A Testimony of Reimagining Waste to Wonder Park


Alok Kumar Singh, Director, Horticulture, South Delhi Municipal Corporation strolls down the memory lane to share the genesis, ideation, and project implementation of Waste to Wonder Park, which is nestled in the lush green corridor of Sarai Kale Khan near Nizammudin Metro station. Housing the replicas of seven wonders of the world comprising Taj Mahal, Colosseum, Leaning Tower of Pisa, Eiffel Tower, Great Pyramid of Giza, Statue of Liberty, and Christ The Reedemer, Waste to Wonder Park is a testimony of India’s superb architectural skill in transforming wastes into wonderful monuments. Get immersed in the freewheel conversation between Alok Kumar Singh and T.I.W.

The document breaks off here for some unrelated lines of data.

One subsystem of blankName (saracardoso/Metabolic_Models), a genome-scale metabolic model of Homo sapiens: 13 reactions and 19 genes.

1. MAR04078, EC 1.5.3.17
   H2O + O2 + spermine => 3-amino-propanal + H2O2 + spermidine  (cytosol)
   Genes: SMOX Closed in the default model.

2. MAR04079, EC 1.2.1.3
   3-amino-propanal + H2O + NADP+ => beta-alanine + 2 H+ + NADPH  (cytosol)
   Genes: ALDH3A2 or ALDH2 or ALDH1B1 or ALDH9A1 or ALDH7A1 Closed in the default model.

3. MAR04425, EC 6.3.2.11
   ATP + beta-alanine + histidine => AMP + carnosine + H+ + PPi  (cytosol)
   Genes: CARNS1
   Evidence: PMID 448355, 487087

4. MAR04427, EC 3.4.13.3, 3.4.13.20
   carnosine + H2O => beta-alanine + histidine  (cytosol)
   Genes: CNDP2 or CNDP1
   Evidence: PMID 2334521, 4026801

5. MAR07993, EC 1.2.1.3
   3-amino-propanal + H2O + NAD+ => beta-alanine + 2 H+ + NADH  (cytosol)
   Genes: ALDH3A2 or ALDH2 or ALDH1B1 or ALDH9A1 or ALDH7A1 Closed in the default model.

6. MAR07991
   H2O + O2 + spermidine => 1,3-diaminopropane + 4-aminobutanal + H2O2  (cytosol)

7. MAR07992, EC 1.4.3.6, 1.4.3.21, 1.4.3.22
   1,3-diaminopropane + H2O + O2 => 3-amino-propanal + H+ + H2O2 + NH3  (cytosol)
   Genes: AOC1 or AOC3 or AOC2 Closed in the default model.

8. 1, 3-Diaminopropane:Oxygen Oxidoreductase (Deaminating), EC 1.4.3.6
   1,3-diaminopropane + H2O + O2 => 3-amino-propanal + H2O2 + NH4+  (cytosol)
   Genes: AOC1 or AOC3 or AOC2
   Evidence: PMID 15035803, 8920635, 9653080 Closed in the default model.

9. MAR04689
   4-aminobutanal + H2O + NAD+ => 4-aminobutyrate + 2 H+ + NADH  (cytosol)
   Genes: ALDH9A1

10. MAR04174, EC 4.1.1.11, 4.1.1.15
   aspartate + H+ => beta-alanine + CO2  (cytosol)
   Genes: GAD1 or GAD2
   Evidence: PMID 10411630, 12887686, 1516767, 2878977, 6387051, 6707648

11. MAR04330, EC 2.6.1.55, 2.6.1.19
   3-oxopropanoate + glutamate <=> AKG + beta-alanine  (mitochondria)
   Genes: ABAT
   Evidence: PMID 10447691, 23842, 3113494, 3132542, 4154214, 4719123, 7851425

12. MAR04347, EC 3.5.1.6
   3-ureidopropionate + H+ + H2O => beta-alanine + CO2 + NH3  (cytosol)
   Genes: UPB1
   Evidence: PMID 10542323, 15638804, 3678231 Closed in the default model.

13. MAR04735, EC 4.2.1.17
   acrylyl-CoA + H2O <=> 3-hydroxypropionyl-CoA  (mitochondria)
   Genes: HADHA and EHHADH and ECHS1
   Evidence: PMID 10671535

Subsystem: Beta-alanine metabolism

#1. What did inspire you to develop Waste to Wonder Park?

The idea of Waste to Wonder Park was conceptualised by Kota’s Seven Wonders Park when it was featured in the Bollywood movie “Badrinath ki Dulhania”. But the major difference here is that the material used in building the monuments are sourced from scraps and waste products. We had a dual objective behind this project: developing a recreational centre for the public of Delhi by reusing waste & junk and fulfilling Swachh Bharat Mission by cleaning and beautifying the city.

#2. What were the challenges faced during the execution of this project?

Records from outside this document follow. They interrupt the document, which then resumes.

[Pentose phosphate pathway (Pentose phosphate cycle) (module M00004, partly present)]
1) beta-D-Glucose 6-phosphate <=> D-Glucono-1,5-lactone 6-phosphate. Reaction R02736 or R10907. No gene of this genome is placed on this step.
2) D-Glucono-1,5-lactone 6-phosphate <=> 6-Phospho-D-gluconate. D-Glucono-1,5-lactone 6-phosphate + H2O <=> 6-Phospho-D-gluconate (R02035, EC 3.1.1.31). Catalysed by 6-phosphogluconolactonase: HYN49_11020.
3) 6-Phospho-D-gluconate <=> D-Ribulose 5-phosphate. Reaction R01528 or R10221. No gene of this genome is placed on this step.
4) D-Ribulose 5-phosphate <=> D-Xylulose 5-phosphate. Reaction R01529 (HYN49_01320), as in step 4 of module M00007.
5) From the product of step 3: D-Ribulose 5-phosphate <=> D-Ribose 5-phosphate. Reaction R01056 (rpiB), as in step 5 of module M00007.
6) D-Ribose 5-phosphate + D-Xylulose 5-phosphate <=> Sedoheptulose 7-phosphate + D-Glyceraldehyde 3-phosphate. Reaction R01641 (HYN49_07790, HYN49_07795), as in step 3 of module M00007.
7) Sedoheptulose 7-phosphate + D-Glyceraldehyde 3-phosphate <=> D-Erythrose 4-phosphate + D-Fructose 6-phosphate. Reaction R08575 (fsa), as in step 2 of module M00007.
8) D-Erythrose 4-phosphate + D-Xylulose 5-phosphate <=> D-Fructose 6-phosphate + D-Glyceraldehyde 3-phosphate. Reaction R01067 (HYN49_07790, HYN49_07795), as in step 1 of module M00007.
9) D-Fructose 6-phosphate <=> alpha-D-Glucose 6-phosphate. Reaction R13199 (HYN49_03140), as in step 2 of module M00001.
10) alpha-D-Glucose 6-phosphate <=> beta-D-Glucose 6-phosphate (R02739, EC 5.3.1.9). Catalysed by glucose-6-phosphate isomerase: HYN49_03140.

[Menaquinone biosynthesis, chorismate (+ polyprenyl-PP) => menaquinol (module M00116, partly present)]
1) Chorismate <=> Isochorismate (R01717, EC 5.4.4.2). Catalysed by isochorismate synthase: HYN49_12400.
2) Isochorismate <=> 2-Succinyl-5-enolpyruvyl-6-hydroxy-3-cyclohexene-1-carboxylate. Isochorismate + 2-Oxoglutarate <=> 2-Succinyl-5-enolpyruvyl-6-hydroxy-3-cyclohexene-1-carboxylate + CO2 (R08165, EC 2.2.1.9). Catalysed by 2-succinyl-5-enolpyruvyl-6-hydroxy-3-cyclohexene-1-carboxylate synthase: menD (HYN49_11945).
3) 2-Succinyl-5-enolpyruvyl-6-hydroxy-3-cyclohexene-1-carboxylate <=> (1R,6R)-6-Hydroxy-2-succinylcyclohexa-2,4-diene-1-carboxylate. Reaction R08166. No gene of this genome is placed on this step.
4) (1R,6R)-6-Hydroxy-2-succinylcyclohexa-2,4-diene-1-carboxylate <=> 2-Succinylbenzoate. 2-Succinylbenzoate + H2O <=> (1R,6R)-6-Hydroxy-2-succinylcyclohexa-2,4-diene-1-carboxylate (R04031, EC 4.2.1.113). Catalysed by o-succinylbenzoate synthase: HYN49_11885.
5) 2-Succinylbenzoate <=> 2-Succinylbenzoyl-CoA. ATP + 2-Succinylbenzoate + CoA <=> AMP + Diphosphate + 2-Succinylbenzoyl-CoA (R04030, EC 6.2.1.26). Catalysed by o-succinylbenzoate---CoA ligase: HYN49_03500.
6) 2-Succinylbenzoyl-CoA <=> 1,4-Dihydroxy-2-naphthoyl-CoA. 2-Succinylbenzoyl-CoA <=> 1,4-Dihydroxy-2-naphthoyl-CoA + H2O (R07263, EC 4.1.3.36). Catalysed by naphthoate synthase: HYN49_11915.
7) 1,4-Dihydroxy-2-naphthoyl-CoA <=> 1,4-Dihydroxy-2-naphthoate. 1,4-Dihydroxy-2-naphthoyl-CoA + H2O <=> 1,4-Dihydroxy-2-naphthoate + CoA (R07262, EC 3.1.2.28). Catalysed by 1,4-dihydroxy-2-naphthoyl-CoA hydrolase: HYN49_12405.
8) 1,4-Dihydroxy-2-naphthoate + all-trans-Polyprenyl diphosphate <=> Demethylmenaquinol. all-trans-Polyprenyl diphosphate + 1,4-Dihydroxy-2-naphthoate <=> Demethylmenaquinol + Diphosphate + CO2 (R10757, EC 2.5.1.74). Catalysed by 1,4-dihydroxy-2-naphthoate polyprenyltransferase: menA (HYN49_11900).
9) Demethylmenaquinol <=> Menaquinol. Demethylmenaquinol + S-Adenosyl-L-methionine <=> Menaquinol + S-Adenosyl-L-homocysteine (R09736, EC 2.1.1.163). Catalysed by demethylmenaquinone methyltransferase / 2-methoxy-6-polyprenyl-1,4-benzoquinol methylase: HYN49_06040.

[Lysine biosynthesis, succinyl-DAP pathway, aspartate => lysine (module M00016, partly present)]
1) L-Aspartate <=> 4-Phospho-L-aspartate. Reaction R00480 (HYN49_02755, HYN49_09290), as in step 1 of module M00018.
2) 4-Phospho-L-aspartate <=> L-Aspartate 4-semialdehyde. Reaction R02291 (HYN49_04150), as in step 2 of module M00018.
3) L-Aspartate 4-semialdehyde <=> (2S,4S)-4-Hydroxy-2,3,4,5-tetrahydrodipicolinate. L-Aspartate 4-semialdehyde + Pyruvate <=> (2S,4S)-4-Hydroxy-2,3,4,5-tetrahydrodipicolinate + H2O (R10147, EC 4.3.3.7). Catalysed by 4-hydroxy-tetrahydrodipicolinate synthase: HYN49_14235.
4) (2S,4S)-4-Hydroxy-2,3,4,5-tetrahydrodipicolinate <=> 2,3,4,5-Tetrahydrodipicolinate. 2,3,4,5-Tetrahydrodipicolinate + NAD+ + H2O <=> (2S,4S)-4-Hydroxy-2,3,4,5-tetrahydrodipicolinate + NADH + H+ (R04198, EC 1.17.1.8). Catalysed by 4-hydroxy-tetrahydrodipicolinate reductase: dapB (HYN49_08015). Alternatively: 2,3,4,5-Tetrahydrodipicolinate + NADP+ + H2O <=> (2S,4S)-4-Hydroxy-2,3,4,5-tetrahydrodipicolinate + NADPH + H+ (R04199, EC 1.17.1.8). Catalysed by 4-hydroxy-tetrahydrodipicolinate reductase: dapB.
5) 2,3,4,5-Tetrahydrodipicolinate <=> N-Succinyl-2-L-amino-6-oxoheptanedioate. Succinyl-CoA + 2,3,4,5-Tetrahydrodipicolinate + H2O <=> CoA + N-Succinyl-2-L-amino-6-oxoheptanedioate (R04365, EC 2.3.1.117). Catalysed by 2,3,4,5-tetrahydropyridine-2,6-dicarboxylate N-succinyltransferase: HYN49_09220.
6) N-Succinyl-2-L-amino-6-oxoheptanedioate <=> N-Succinyl-LL-2,6-diaminoheptanedioate. N-Succinyl-LL-2,6-diaminoheptanedioate + 2-Oxoglutarate <=> N-Succinyl-2-L-amino-6-oxoheptanedioate + L-Glutamate (R04475, EC 2.6.1.17). Catalysed by acetylornithine/N-succinyldiaminopimelate aminotransferase: HYN49_14680.
7) N-Succinyl-LL-2,6-diaminoheptanedioate <=> LL-2,6-Diaminoheptanedioate. Reaction R02734. No gene of this genome is placed on this step.
8) LL-2,6-Diaminoheptanedioate <=> meso-2,6-Diaminoheptanedioate. Reaction R02735. No gene of this genome is placed on this step.
9) meso-2,6-Diaminoheptanedioate <=> L-Lysine. meso-2,6-Diaminoheptanedioate <=> L-Lysine + CO2 (R00451, EC 4.1.1.20). Catalysed by diaminopimelate decarboxylase: lysA (HYN49_09605).

[Methionine biosynthesis, aspartate => homoserine => methionine (module M00017, partly present)]
1) L-Aspartate <=> 4-Phospho-L-aspartate. Reaction R00480 (HYN49_02755, HYN49_09290), as in step 1 of module M00018.
2) 4-Phospho-L-aspartate <=> L-Aspartate 4-semialdehyde. Reaction R02291 (HYN49_04150), as in step 2 of module M00018.
3) L-Aspartate 4-semialdehyde <=> L-Homoserine. Reaction R01773 (HYN49_09535, HYN49_09290), as in step 3 of module M00018. Alternatively: Reaction R01775 (HYN49_09535, HYN49_09290), as in step 3 of module M00018.
4) L-Homoserine <=> O-Succinyl-L-homoserine. Reaction R01777. No gene of this genome is placed on this step.
5) O-Succinyl-L-homoserine <=> L-Cystathionine. Reaction R03260. No gene of this genome is placed on this step.
6) From the product of step 3: L-Homoserine <=> O-Phospho-L-homoserine. Reaction R01771 (HYN49_09285), as in step 4 of module M00018.
7) O-Phospho-L-homoserine <=> L-Cystathionine. Reaction R13363. No gene of this genome is placed on this step.
8) L-Cystathionine <=> L-Homocysteine. L-Cystathionine + H2O <=> L-Homocysteine + Ammonia + Pyruvate (R01286, EC 4.4.1.13). Catalysed by cysteine-S-conjugate beta-lyase: HYN49_03050.
9) L-Homocysteine <=> L-Methionine. 5-Methyltetrahydrofolate + L-Homocysteine <=> Tetrahydrofolate + L-Methionine (R00946, EC 2.1.1.13). Catalysed by 5-methyltetrahydrofolate--homocysteine methyltransferase: HYN49_06115, HYN49_06120.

There were several challenges we faced during the construction. Working with a team of over 40 unskilled labourers for such a great technically precise and artistically demanding with greater detail on proportion and visualisation was a difficult proposition. Moreover, closer to landfill and heavy structures while maintaining stability made daunting challenges.

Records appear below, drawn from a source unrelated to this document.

Citrate cycle (TCA cycle, Krebs cycle) (module M00009, complete in this genome):
(1) Acetyl-CoA + Oxaloacetate <=> Citrate. Citrate + CoA <=> Acetyl-CoA + H2O + Oxaloacetate (R00351, EC 2.3.3.1). Catalysed by citrate synthase: cs (103139138).
(2) Citrate => Isocitrate. Citrate <=> cis-Aconitate + H2O (R01325, EC 4.2.1.3). Catalysed by aconitate hydratase: aco1 (103132151), aco2 (103143296), aco2 (103153419). Then: Isocitrate <=> cis-Aconitate + H2O (R01900, EC 4.2.1.3). Catalysed by aconitate hydratase: aco1, aco2. Alternatively: Citrate <=> Isocitrate (R01324, EC 4.2.1.3). Catalysed by aconitate hydratase: aco1, aco2.
(3) Isocitrate => 2-Oxoglutarate. Isocitrate + NADP+ <=> Oxalosuccinate + NADPH + H+ (R01899, EC 1.1.1.42). Catalysed by isocitrate dehydrogenase: 103135997, idh2 (103147849), idh1 (103156578). Then: Oxalosuccinate <=> 2-Oxoglutarate + CO2 (R00268, EC 1.1.1.42). Catalysed by isocitrate dehydrogenase: 103135997, idh2, idh1. Alternatively: Isocitrate + NADP+ <=> 2-Oxoglutarate + CO2 + NADPH + H+ (R00267, EC 1.1.1.42). Catalysed by isocitrate dehydrogenase: 103135997, idh2, idh1. Alternatively: Isocitrate + NAD+ <=> 2-Oxoglutarate + CO2 + NADH + H+ (R00709, EC 1.1.1.41). Catalysed by isocitrate dehydrogenase (NAD+): 103129407, idh3b (103139599), idh3g (103141159), idh3a (103141234).
(4) 2-Oxoglutarate + Enzyme N6-(lipoyl)lysine => [Dihydrolipoyllysine-residue succinyltransferase] S-succinyldihydrolipoyllysine. 2-Oxoglutarate + Thiamin diphosphate <=> 3-Carboxy-1-hydroxypropyl-ThPP + CO2 (R00621, EC 1.2.4.2). Catalysed by 2-oxoglutarate dehydrogenase E1 component: ogdha (103129637), ogdhb (103151744). Then: 3-Carboxy-1-hydroxypropyl-ThPP + Enzyme N6-(lipoyl)lysine <=> [Dihydrolipoyllysine-residue succinyltransferase] S-succinyldihydrolipoyllysine + Thiamin diphosphate (R03316, EC 1.2.4.2). Catalysed by 2-oxoglutarate dehydrogenase E1 component: ogdha, ogdhb. Alternatively: 2-Oxoglutarate + Enzyme N6-(lipoyl)lysine <=> [Dihydrolipoyllysine-residue succinyltransferase] S-succinyldihydrolipoyllysine + CO2 (R01700, EC 1.2.4.2). Catalysed by 2-oxoglutarate dehydrogenase E1 component: ogdha, ogdhb.
(5) [Dihydrolipoyllysine-residue succinyltransferase] S-succinyldihydrolipoyllysine => Succinyl-CoA + Enzyme N6-(dihydrolipoyl)lysine. Succinyl-CoA + Enzyme N6-(dihydrolipoyl)lysine <=> CoA + [Dihydrolipoyllysine-residue succinyltransferase] S-succinyldihydrolipoyllysine (R02570, EC 2.3.1.61). Catalysed by 2-oxoglutarate dehydrogenase E2 component (dihydrolipoamide succinyltransferase): dlst (103136158), 103138695.
(6) Enzyme N6-(dihydrolipoyl)lysine => Enzyme N6-(lipoyl)lysine. Enzyme N6-(dihydrolipoyl)lysine + NAD+ <=> Enzyme N6-(lipoyl)lysine + NADH + H+ (R07618, EC 1.8.1.4). Catalysed by dihydrolipoyl dehydrogenase: dld (103149386).
(7) Succinyl-CoA <=> Succinate. GTP + Succinate + CoA <=> GDP + Orthophosphate + Succinyl-CoA (R00432, EC 6.2.1.4). Catalysed by succinyl-CoA synthetase alpha subunit: suclg1 (103137872); succinyl-CoA synthetase beta subunit: sucla2 (103130645), suclg2 (103152907). Alternatively: ITP + Succinate + CoA <=> IDP + Orthophosphate + Succinyl-CoA (R00727, EC 6.2.1.4). Catalysed by succinyl-CoA synthetase alpha subunit: suclg1; succinyl-CoA synthetase beta subunit: sucla2, suclg2.
(8) Succinate <=> Fumarate. Quinone + Succinate <=> Hydroquinone + Fumarate (R02164, EC 1.3.5.1). Catalysed by succinate dehydrogenase (ubiquinone) flavoprotein subunit: sdha (103140702); succinate dehydrogenase (ubiquinone) iron-sulfur subunit: sdhb (103130297), 103150475; succinate dehydrogenase (ubiquinone) cytochrome b560 subunit: sdhc (103137990); succinate dehydrogenase (ubiquinone) membrane anchor subunit: sdhd (103156788).
(9) Fumarate <=> (S)-Malate. (S)-Malate <=> Fumarate + H2O (R01082, EC 4.2.1.2). Catalysed by fumarate hydratase, class II: fh (103156877).
(10) (S)-Malate <=> Oxaloacetate. (S)-Malate + NAD+ <=> Oxaloacetate + NADH + H+ (R00342, EC 1.1.1.37). Catalysed by malate dehydrogenase: mdh1 (103150763), mdh1ab (103152461); malate dehydrogenase: 103136570, 103136730.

#3. How did you ensure precision factor in designing the monuments?

We conducted extensive research on various aspects of the structure including dimensions, techniques of construction, look and feel, and design and involved consultants, artists & professionals to ensure precision.

#4. What kind of waste materials were used in building such structures?

The kind of waste materials used varied from monument to monument. For example, we used old cycle rims cut into small pieces to show the reflection of marbles for Taj Mahal. Similarly, for Leaning Tower of Pisa, waste cables & automobile gear parts were used. For Statue of Liberty, axels of old hand carts and rickshaws were used. About 150 tonnes of industrial and other waste materials were reused to create such brilliant seven wonders of the world.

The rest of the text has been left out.